Пермская версия «Богемы» так ладно скроена, что при смене состава солистов не меняется качество постановки. Более того, каждый новый участник может привнести что-то свое, и целостность спектакля не нарушится.

В премьерном составе бушевали итальянские страсти.

Высокий темп внутри действия задавал богемный квартет художников. Бас-баритон Эдвин Кроссли-Мерсер (Шонар) значительно отличался от этой великолепной четверки: он, помимо того, что пел, выделывал всякие кульбиты и танцевал. В харизматичности не уступал и Давиде Джусти (Рудольф). Его герой – с копной волос, как у мексиканца Вильясона, и дымным косячком в зубах – привлекал актёрской и вокальной естественностью. К тому же, голос певца идеально подходил для этой партии. Бархатистость и теплота тембра низкого и среднего регистров сочеталась с абсолютно свободными и невесомыми верхами.

На фоне пылкого Рудольфа контрастно смотрелась Мими – Зарина Абаева. Актерски они не воспринимались как пара, зато вокально монтировались вполне.

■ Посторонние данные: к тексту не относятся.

62. fatty-acid-CoA ligase (octanoate transport via vectoral Co-A coupling) (rxn08457_c0), EC 6.2.1.2, 6.2.1.3
   ATP [cytosol] + CoA [cytosol] + H+ [extracellular space] + octanoate [extracellular space] -> 2 H+ [cytosol] + AMP [cytosol] + PPi [cytosol] + Octanoyl-CoA [cytosol]
   Genes: QQR16101_1 or QQR16574_1 or QQR19030_1

63. fatty-acid--CoA ligase (octadecynoate) (rxn09447_c0), EC 6.2.1.2, 6.2.1.3
   ATP + CoA + octadecynoate -> AMP + PPi + Octadecynoyl-CoA  (cytosol)
   Genes: QQR16101_1 or QQR16574_1 or QQR19030_1

64. fatty-acyl-ACP hydrolase (rxn09456_c0), EC 3.1.2.14
   H2O + Octadecanoyl-ACP -> H+ + ACP + ocdca  (cytosol)

65. acyl-coenzyme A ligase (rxn09449_c0), EC 6.2.1.2, 6.2.1.3
   ATP + CoA + ocdca -> H+ + AMP + PPi + strcoa  (cytosol)
   Genes: QQR16101_1 or QQR16574_1 or QQR19030_1
   MetaNetX MNXR99164

66. fatty-acid--CoA ligase (Iso-C16:1) (rxn10019_c0), EC 6.2.1.2, 6.2.1.3
   ATP + CoA + Fatty acid (Iso-C16:1) <-> H+ + AMP + PPi + Iso-C16:1 CoA  (cytosol)
   Genes: QQR16101_1 or QQR16574_1 or QQR19030_1

67. fatty-acid--CoA ligase (anteiso-C17:1) (rxn10020_c0), EC 6.2.1.2, 6.2.1.3
   ATP + CoA + Fatty acid (Anteiso-C17:1) <-> H+ + AMP + PPi + Anteiso-C17:1 CoA  (cytosol)
   Genes: QQR16101_1 or QQR16574_1 or QQR19030_1

68. fatty-acid--CoA ligase (Iso-C17:1) (rxn10021_c0), EC 6.2.1.2, 6.2.1.3
   ATP + CoA + Fatty acid (Iso-C17:1) <-> H+ + AMP + PPi + Iso-C17:1 CoA  (cytosol)
   Genes: QQR16101_1 or QQR16574_1 or QQR19030_1

69. fatty-acid--CoA ligase (Iso-C14:0) (rxn10404_c0), EC 6.2.1.2, 6.2.1.3
   ATP + CoA + fa1 -> AMP + PPi + Iso-C14:0 CoA  (cytosol)
   Genes: QQR16101_1 or QQR16574_1 or QQR19030_1

70. fatty-acid--CoA ligase (anteiso-C15:0) (rxn10405_c0), EC 6.2.1.2, 6.2.1.3
   ATP + CoA + fa4 -> AMP + PPi + Anteiso-C15:0 CoA  (cytosol)
   Genes: QQR16101_1 or QQR16574_1 or QQR19030_1

71. fatty-acid--CoA ligase (Iso-C15:0) (rxn10406_c0), EC 6.2.1.2, 6.2.1.3
   ATP + CoA + fa3 -> AMP + PPi + Iso-C15:0 CoA  (cytosol)
   Genes: QQR16101_1 or QQR16574_1 or QQR19030_1

72. fatty-acid--CoA ligase (Iso-C16:0) (rxn10407_c0), EC 6.2.1.2, 6.2.1.3
   ATP + CoA + fa6 -> AMP + PPi + Iso-C16:0 CoA  (cytosol)
   Genes: QQR16101_1 or QQR16574_1 or QQR19030_1

73. fatty-acid--CoA ligase (Iso-C17:0) (rxn10409_c0), EC 6.2.1.2, 6.2.1.3
   ATP + CoA + fa11 -> AMP + PPi + Iso-C17:0 CoA  (cytosol)
   Genes: QQR16101_1 or QQR16574_1 or QQR19030_1

74. acyl coa transferase (c18:1(c9)) (rxn12282_c0), EC 6.2.1.2, 6.2.1.3
   ATP + CoA + Oleate -> H+ + AMP + PPi + cis-octadec-9-enoyl-coa  (cytosol)
   Genes: QQR16101_1 or QQR16574_1 or QQR19030_1
   MetaNetX MNXR122919

75. b-ketoacyl synthetase (Iso-C14:0) (rxn13667_c0), EC 2.3.1.179, 2.3.1.41
   12 H+ + 8 NADPH + 4 Malonyl-acyl-carrierprotein- + Iso-C6:0 ACP -> 4 CO2 + 4 H2O + 8 NADP + 4 ACP + Iso-C14:0 ACP  (cytosol)
   Genes: QQR15662_1

76. b-ketoacyl synthetase (Iso-C15:0) (rxn13668_c0), EC 2.3.1.179, 2.3.1.41
   12 H+ + 8 NADPH + 4 Malonyl-acyl-carrierprotein- + Iso-C7:0 ACP -> 4 CO2 + 4 H2O + 8 NADP + 4 ACP + iso-C15:0 ACP  (cytosol)
   Genes: QQR15662_1

77. b-ketoacyl synthetase (C15:0) (rxn13669_c0), EC 2.3.1.179, 2.3.1.41
   15 H+ + 10 NADPH + 5 Malonyl-acyl-carrierprotein- + Fatty Acid (n-C5:0 ACP) -> 5 CO2 + 5 H2O + 10 NADP + 5 ACP + pentadecanoyl-ACP (n-C15:0ACP)  (cytosol)
   Genes: QQR15662_1

78. b-ketoacyl synthetase (Iso-C16:0) (rxn13671_c0), EC 2.3.1.179, 2.3.1.41
   15 H+ + 10 NADPH + 5 Malonyl-acyl-carrierprotein- + Iso-C6:0 ACP -> 5 CO2 + 5 H2O + 10 NADP + 5 ACP + Iso-C16:0 ACP  (cytosol)
   Genes: QQR15662_1

79. b-ketoacyl synthetase (C17:0) (rxn13673_c0), EC 2.3.1.179, 2.3.1.41
   18 H+ + 12 NADPH + 6 Malonyl-acyl-carrierprotein- + Fatty Acid (n-C5:0 ACP) -> 6 CO2 + 6 H2O + 12 NADP + 6 ACP + heptadecanoyl-ACP (n-C17:0ACP)  (cytosol)
   Genes: QQR15662_1

80. MALONYL-ACPDECARBOX-RXN (rxn27984_c0), EC 2.3.1.179, 2.3.1.41
   H+ + Malonyl-acyl-carrierprotein- -> CO2 + Acetyl-ACP  (cytosol)
   Genes: QQR15662_1

81. Acyl-[acyl-carrier-protein]:malonyl-[acyl-carrier-protein] C-acyltransferase (decarboxylating) (rxn05347_c0), EC 2.3.1.179, 2.3.1.41
   H+ + Malonyl-acyl-carrierprotein- + Acetyl-ACP -> CO2 + Acetoacetyl-ACP + ACP  (cytosol)
   Genes: QQR15662_1 or QQR16101_1 or QQR18813_1
   KEGG R04355; MetaNetX MNXR100912

82. RXN-9548 (rxn34724_c0), EC 3.1.2.14
   H2O + Stearoyl-[acyl-carrier protein] -> H+ + ACP + ocdca  (cytosol)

По сравнению с четвёркой друзей в одежде по последней моде (художник по костюмам Кати Маурер), героиня в строгой юбке и бабушкиной алой шали казалась доброй воспитательницей детского сада. Внешнее несоответствие компенсировалось музыкальностью Мими. Ее первая ария начиналась как-то застенчиво и тихо, но потом мягко накатывающий оркестр обнажил ее внутренний огонь. Такой же, как в голосе у Джусти.

Рудольф оказался центральной фигурой спектакля. Он здесь поэт и раздолбай, добродушен, но эгоистичен, страстен, но безволен.

Его любовь к Мими продлилась недолго. В высоком мире творческих личностей нет места таким мелочам, как болезнь или даже смерть. И в теплой мансарде невозможен холод и снег, поэтому Рудольф оставляет возлюбленную умирать вне своего уютного мирка. Правда, и сам уходит в никуда со всеми остальными героями.

В другом составе исполнителей акцент, наоборот, сделали на Мими. Болезненная хрупкость сопрано Симоны Михай стала основой рисунка всего спектакля. В звучании оркестра появилось больше воздуха, дышащих пауз и меланхоличности, а у четверки друзей пропал дух бесшабашности. Рудольф у Леонарда Капальбо был не так импозантен, как у Джусти, но подкупал лиричностью. Герои вызвали сочувствие, потому что казались по-детски беспомощными.

Но Мими обладала еще и скрытой силой: с каким неистовством зазвучал ее миниатюрный голос в третьем действии, как смело она отстаивала свою любовь. Контрастно получилась последняя сцена героини, где все вокруг замерло: оркестр словно застыл, а сопрановая линия истончилась до предела.

Курентзис раскачивал оркестр «MusicAeterna», как огромный маятник.

В одной крайней точке инструменты гремели на все четыре forte, а в другой -– зависали на все четыре piano. Середины не дано, но это вполне оправдано, ведь у Пуччини нет нейтральной музыки. Хористы еле-еле поспевали за третьей космической скоростью маэстро, зато солисты пели с дирижером один на один. Каждую ноту Курентзис показывал чуть ли не в голос, а уж произносимые им (параллельно с артистами) слова можно было услышать с самых дальних рядов.

В версии Химмельмана «Богема» — произведение жестокое, а герои могли бы жить и в наши дни. История у режиссера получилась не о художниках и творчестве, а об инфантильности и бездействии, о том, что выдуманный мир интереснее реальности. Как бы герои не прятались в своих мечтах и фантазиях, встречи с настоящей жизнью им не удастся избежать.

Да и чем, собственно, персонажи спектакля отличаются от современных диванных активистов? Все они предпочитают существовать в виртуальном пространстве. И неважно, занимаются ли они искусством или пишут длиннющие посты в социальных сетях. Трагедия героев Химмельмана в том, что студенческая революция не перевернула мир, наоборот, молодым людям пришлось подстроиться к новым условиям и повзрослеть.